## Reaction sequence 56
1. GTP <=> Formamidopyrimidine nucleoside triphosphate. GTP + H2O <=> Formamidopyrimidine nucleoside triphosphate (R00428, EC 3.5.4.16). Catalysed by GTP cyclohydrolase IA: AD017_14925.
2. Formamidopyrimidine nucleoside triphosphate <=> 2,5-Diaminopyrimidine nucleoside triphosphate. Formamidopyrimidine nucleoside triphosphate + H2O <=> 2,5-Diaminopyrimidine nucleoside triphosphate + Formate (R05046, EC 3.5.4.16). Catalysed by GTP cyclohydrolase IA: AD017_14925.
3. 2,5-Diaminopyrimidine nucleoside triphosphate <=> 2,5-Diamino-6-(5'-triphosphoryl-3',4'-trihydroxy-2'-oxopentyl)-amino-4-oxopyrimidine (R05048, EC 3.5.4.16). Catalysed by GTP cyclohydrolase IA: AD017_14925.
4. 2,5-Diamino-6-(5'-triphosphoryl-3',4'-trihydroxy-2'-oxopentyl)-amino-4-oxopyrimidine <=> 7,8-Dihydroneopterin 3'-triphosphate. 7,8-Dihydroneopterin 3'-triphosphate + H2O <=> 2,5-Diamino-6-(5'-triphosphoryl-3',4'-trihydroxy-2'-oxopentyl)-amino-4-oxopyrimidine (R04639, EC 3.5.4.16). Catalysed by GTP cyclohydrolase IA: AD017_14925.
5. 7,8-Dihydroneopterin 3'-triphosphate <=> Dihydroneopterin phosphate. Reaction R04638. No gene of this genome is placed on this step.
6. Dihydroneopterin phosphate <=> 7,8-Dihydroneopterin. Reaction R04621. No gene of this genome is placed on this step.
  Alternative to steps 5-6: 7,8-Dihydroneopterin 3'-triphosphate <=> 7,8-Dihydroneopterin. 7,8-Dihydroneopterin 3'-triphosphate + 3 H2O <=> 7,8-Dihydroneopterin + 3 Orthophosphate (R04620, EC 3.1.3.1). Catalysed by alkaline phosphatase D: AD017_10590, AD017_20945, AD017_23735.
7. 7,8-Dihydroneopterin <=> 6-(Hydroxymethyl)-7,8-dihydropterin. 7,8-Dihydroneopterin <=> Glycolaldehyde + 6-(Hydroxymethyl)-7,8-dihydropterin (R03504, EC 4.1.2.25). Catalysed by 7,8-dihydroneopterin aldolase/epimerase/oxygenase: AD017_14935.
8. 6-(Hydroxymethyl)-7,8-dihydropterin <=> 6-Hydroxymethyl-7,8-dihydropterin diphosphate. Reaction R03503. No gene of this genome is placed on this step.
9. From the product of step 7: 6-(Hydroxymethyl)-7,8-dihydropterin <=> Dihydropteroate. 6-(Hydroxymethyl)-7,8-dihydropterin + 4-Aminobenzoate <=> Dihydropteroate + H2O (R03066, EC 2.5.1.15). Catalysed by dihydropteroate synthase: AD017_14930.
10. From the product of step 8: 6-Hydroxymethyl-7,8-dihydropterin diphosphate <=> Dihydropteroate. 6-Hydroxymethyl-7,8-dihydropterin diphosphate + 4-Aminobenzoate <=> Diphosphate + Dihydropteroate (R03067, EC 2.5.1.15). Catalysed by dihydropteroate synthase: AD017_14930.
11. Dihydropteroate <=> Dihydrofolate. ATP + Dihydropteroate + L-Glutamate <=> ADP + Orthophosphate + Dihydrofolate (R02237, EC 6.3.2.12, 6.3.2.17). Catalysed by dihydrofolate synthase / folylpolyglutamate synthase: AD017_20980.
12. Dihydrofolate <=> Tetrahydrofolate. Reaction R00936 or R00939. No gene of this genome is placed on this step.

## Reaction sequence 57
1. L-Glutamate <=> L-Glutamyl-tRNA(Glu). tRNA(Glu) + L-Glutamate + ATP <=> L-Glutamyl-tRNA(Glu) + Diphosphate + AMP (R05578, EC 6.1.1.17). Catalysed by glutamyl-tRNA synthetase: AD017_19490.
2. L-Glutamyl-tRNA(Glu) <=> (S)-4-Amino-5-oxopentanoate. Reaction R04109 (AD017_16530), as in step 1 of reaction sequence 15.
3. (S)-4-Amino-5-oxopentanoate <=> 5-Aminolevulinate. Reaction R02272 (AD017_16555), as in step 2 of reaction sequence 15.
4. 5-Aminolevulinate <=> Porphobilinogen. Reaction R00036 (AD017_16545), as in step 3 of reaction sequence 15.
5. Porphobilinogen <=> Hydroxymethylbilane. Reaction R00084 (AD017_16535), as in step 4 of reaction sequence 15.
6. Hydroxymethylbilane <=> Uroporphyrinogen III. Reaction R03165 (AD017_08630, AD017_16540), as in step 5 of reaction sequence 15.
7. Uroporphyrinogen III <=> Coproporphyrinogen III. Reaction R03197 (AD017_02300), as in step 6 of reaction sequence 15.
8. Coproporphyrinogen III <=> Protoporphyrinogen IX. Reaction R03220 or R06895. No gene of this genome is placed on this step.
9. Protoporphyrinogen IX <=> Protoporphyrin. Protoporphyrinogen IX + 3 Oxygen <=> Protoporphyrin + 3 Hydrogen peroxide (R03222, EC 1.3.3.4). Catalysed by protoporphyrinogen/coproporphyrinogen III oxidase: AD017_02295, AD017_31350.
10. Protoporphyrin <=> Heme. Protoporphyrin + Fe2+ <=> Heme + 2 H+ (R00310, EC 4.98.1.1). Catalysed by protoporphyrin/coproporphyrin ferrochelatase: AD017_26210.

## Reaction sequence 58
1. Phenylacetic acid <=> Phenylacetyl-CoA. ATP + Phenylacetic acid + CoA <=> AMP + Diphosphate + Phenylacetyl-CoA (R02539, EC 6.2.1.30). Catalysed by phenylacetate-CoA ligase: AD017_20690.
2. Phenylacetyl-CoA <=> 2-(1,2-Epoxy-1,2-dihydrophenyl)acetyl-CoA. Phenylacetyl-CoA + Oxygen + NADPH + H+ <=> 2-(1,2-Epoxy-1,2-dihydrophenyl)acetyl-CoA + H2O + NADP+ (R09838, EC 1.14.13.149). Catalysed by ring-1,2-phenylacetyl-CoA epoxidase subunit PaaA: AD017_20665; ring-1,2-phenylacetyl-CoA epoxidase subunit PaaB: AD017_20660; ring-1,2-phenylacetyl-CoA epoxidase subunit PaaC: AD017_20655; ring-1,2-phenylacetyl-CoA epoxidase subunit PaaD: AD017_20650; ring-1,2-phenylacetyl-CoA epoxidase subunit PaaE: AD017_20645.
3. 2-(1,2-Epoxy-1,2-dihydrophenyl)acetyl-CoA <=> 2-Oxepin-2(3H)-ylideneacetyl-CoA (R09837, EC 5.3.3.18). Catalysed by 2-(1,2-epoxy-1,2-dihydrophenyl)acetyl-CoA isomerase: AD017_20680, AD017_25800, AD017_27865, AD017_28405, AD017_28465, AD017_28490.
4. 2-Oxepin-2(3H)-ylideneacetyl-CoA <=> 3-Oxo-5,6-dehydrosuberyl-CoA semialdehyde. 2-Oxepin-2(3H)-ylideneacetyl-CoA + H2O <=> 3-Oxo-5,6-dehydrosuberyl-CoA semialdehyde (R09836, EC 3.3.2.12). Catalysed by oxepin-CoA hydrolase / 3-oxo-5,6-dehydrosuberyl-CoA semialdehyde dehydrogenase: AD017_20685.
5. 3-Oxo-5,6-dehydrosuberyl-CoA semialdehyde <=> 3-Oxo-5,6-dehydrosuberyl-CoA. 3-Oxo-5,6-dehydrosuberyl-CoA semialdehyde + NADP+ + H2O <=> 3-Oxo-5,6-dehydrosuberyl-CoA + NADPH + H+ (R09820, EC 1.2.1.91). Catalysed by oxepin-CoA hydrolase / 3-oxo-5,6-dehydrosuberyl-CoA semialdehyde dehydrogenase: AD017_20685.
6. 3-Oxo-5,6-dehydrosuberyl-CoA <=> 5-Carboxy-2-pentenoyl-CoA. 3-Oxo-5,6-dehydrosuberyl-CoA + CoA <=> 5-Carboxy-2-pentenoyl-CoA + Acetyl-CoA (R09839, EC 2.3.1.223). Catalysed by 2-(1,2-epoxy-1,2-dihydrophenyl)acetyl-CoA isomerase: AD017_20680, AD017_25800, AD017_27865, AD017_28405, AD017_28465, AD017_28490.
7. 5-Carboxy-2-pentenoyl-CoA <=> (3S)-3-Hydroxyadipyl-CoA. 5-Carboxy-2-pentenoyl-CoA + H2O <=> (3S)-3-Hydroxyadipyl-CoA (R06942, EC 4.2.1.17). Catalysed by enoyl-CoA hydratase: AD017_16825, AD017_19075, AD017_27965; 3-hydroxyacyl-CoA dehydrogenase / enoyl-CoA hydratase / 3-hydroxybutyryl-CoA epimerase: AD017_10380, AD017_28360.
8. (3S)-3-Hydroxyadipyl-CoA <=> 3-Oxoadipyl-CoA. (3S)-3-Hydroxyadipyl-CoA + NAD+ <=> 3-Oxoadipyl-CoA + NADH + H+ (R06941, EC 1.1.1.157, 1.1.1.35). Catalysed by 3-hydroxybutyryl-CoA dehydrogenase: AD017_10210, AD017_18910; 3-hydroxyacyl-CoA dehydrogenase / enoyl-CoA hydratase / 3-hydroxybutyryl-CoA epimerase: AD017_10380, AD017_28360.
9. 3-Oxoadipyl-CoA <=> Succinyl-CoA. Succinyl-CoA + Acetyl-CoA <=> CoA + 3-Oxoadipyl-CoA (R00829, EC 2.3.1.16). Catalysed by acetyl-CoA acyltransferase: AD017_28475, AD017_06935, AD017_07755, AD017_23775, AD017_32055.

════════════════════

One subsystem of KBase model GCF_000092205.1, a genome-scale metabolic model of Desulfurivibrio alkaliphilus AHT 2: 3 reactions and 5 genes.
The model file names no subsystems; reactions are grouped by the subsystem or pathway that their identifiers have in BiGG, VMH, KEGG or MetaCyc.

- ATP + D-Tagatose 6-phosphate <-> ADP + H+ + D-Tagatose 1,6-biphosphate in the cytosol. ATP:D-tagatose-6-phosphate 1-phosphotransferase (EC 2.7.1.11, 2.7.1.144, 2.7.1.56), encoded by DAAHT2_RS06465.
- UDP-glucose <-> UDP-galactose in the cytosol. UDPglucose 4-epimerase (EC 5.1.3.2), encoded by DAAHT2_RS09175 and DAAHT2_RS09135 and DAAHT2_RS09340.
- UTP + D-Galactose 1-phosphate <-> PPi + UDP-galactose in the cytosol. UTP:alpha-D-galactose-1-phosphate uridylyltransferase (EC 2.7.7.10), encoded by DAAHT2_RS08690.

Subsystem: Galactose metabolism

════════════════════

WORK REQUEST:
Extract the lines of the preceding material that run from the line with "10. Protoporphyrin <=>" through the line with "3. 2-(1,2-Epoxy-1,2-dihydrophenyl)acetyl-CoA <=>", inclusive, reproducing them exactly and adding nothing.

RESULT OF THIS TASK:
10. Protoporphyrin <=> Heme. Protoporphyrin + Fe2+ <=> Heme + 2 H+ (R00310, EC 4.98.1.1). Catalysed by protoporphyrin/coproporphyrin ferrochelatase: AD017_26210.

## Reaction sequence 58
1. Phenylacetic acid <=> Phenylacetyl-CoA. ATP + Phenylacetic acid + CoA <=> AMP + Diphosphate + Phenylacetyl-CoA (R02539, EC 6.2.1.30). Catalysed by phenylacetate-CoA ligase: AD017_20690.
2. Phenylacetyl-CoA <=> 2-(1,2-Epoxy-1,2-dihydrophenyl)acetyl-CoA. Phenylacetyl-CoA + Oxygen + NADPH + H+ <=> 2-(1,2-Epoxy-1,2-dihydrophenyl)acetyl-CoA + H2O + NADP+ (R09838, EC 1.14.13.149). Catalysed by ring-1,2-phenylacetyl-CoA epoxidase subunit PaaA: AD017_20665; ring-1,2-phenylacetyl-CoA epoxidase subunit PaaB: AD017_20660; ring-1,2-phenylacetyl-CoA epoxidase subunit PaaC: AD017_20655; ring-1,2-phenylacetyl-CoA epoxidase subunit PaaD: AD017_20650; ring-1,2-phenylacetyl-CoA epoxidase subunit PaaE: AD017_20645.
3. 2-(1,2-Epoxy-1,2-dihydrophenyl)acetyl-CoA <=> 2-Oxepin-2(3H)-ylideneacetyl-CoA (R09837, EC 5.3.3.18). Catalysed by 2-(1,2-epoxy-1,2-dihydrophenyl)acetyl-CoA isomerase: AD017_20680, AD017_25800, AD017_27865, AD017_28405, AD017_28465, AD017_28490.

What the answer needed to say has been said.